Lines from the one containing "MAR00048: 4-Hydroxybenzoate Formation" through the final line of the entries below: reproduce them exactly, all of them and only them.

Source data
━━━━━━━━
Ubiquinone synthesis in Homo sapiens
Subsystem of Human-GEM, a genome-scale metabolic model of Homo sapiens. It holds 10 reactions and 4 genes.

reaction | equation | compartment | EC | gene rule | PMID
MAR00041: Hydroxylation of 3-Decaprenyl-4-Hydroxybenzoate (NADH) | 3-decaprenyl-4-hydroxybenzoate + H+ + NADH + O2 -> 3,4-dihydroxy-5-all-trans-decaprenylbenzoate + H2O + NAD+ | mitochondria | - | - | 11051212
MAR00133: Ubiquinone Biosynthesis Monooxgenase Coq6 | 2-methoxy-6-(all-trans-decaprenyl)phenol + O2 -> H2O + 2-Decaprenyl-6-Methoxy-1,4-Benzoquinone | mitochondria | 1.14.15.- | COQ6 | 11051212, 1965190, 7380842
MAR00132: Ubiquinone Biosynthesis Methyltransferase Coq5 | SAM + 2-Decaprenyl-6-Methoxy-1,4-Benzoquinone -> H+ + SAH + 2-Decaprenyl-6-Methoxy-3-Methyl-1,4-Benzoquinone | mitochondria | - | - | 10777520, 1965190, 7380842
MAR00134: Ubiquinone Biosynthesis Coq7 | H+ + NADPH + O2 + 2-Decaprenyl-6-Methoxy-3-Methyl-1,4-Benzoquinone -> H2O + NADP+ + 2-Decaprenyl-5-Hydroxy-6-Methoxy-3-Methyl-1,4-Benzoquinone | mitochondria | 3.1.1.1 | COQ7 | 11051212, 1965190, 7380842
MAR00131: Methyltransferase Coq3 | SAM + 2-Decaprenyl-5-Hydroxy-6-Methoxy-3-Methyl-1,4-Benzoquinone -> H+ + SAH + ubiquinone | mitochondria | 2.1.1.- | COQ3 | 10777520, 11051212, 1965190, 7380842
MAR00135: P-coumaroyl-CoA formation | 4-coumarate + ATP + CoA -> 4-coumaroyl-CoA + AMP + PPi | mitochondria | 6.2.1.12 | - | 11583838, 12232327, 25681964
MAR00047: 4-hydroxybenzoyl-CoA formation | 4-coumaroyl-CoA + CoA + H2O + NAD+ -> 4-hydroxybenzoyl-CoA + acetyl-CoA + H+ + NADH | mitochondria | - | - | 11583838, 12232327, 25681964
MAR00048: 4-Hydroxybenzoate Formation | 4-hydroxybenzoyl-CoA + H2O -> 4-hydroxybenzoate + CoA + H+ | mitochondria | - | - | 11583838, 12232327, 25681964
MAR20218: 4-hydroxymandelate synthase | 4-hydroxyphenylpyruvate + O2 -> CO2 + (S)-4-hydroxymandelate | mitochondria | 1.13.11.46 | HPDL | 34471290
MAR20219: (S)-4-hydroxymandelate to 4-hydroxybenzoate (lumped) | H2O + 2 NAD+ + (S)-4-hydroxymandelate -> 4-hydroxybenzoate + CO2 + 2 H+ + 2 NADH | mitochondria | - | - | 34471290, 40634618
━━━━━━━━
SOLUTION TO THIS EXERCISE
MAR00048: 4-Hydroxybenzoate Formation | 4-hydroxybenzoyl-CoA + H2O -> 4-hydroxybenzoate + CoA + H+ | mitochondria | - | - | 11583838, 12232327, 25681964
MAR20218: 4-hydroxymandelate synthase | 4-hydroxyphenylpyruvate + O2 -> CO2 + (S)-4-hydroxymandelate | mitochondria | 1.13.11.46 | HPDL | 34471290
MAR20219: (S)-4-hydroxymandelate to 4-hydroxybenzoate (lumped) | H2O + 2 NAD+ + (S)-4-hydroxymandelate -> 4-hydroxybenzoate + CO2 + 2 H+ + 2 NADH | mitochondria | - | - | 34471290, 40634618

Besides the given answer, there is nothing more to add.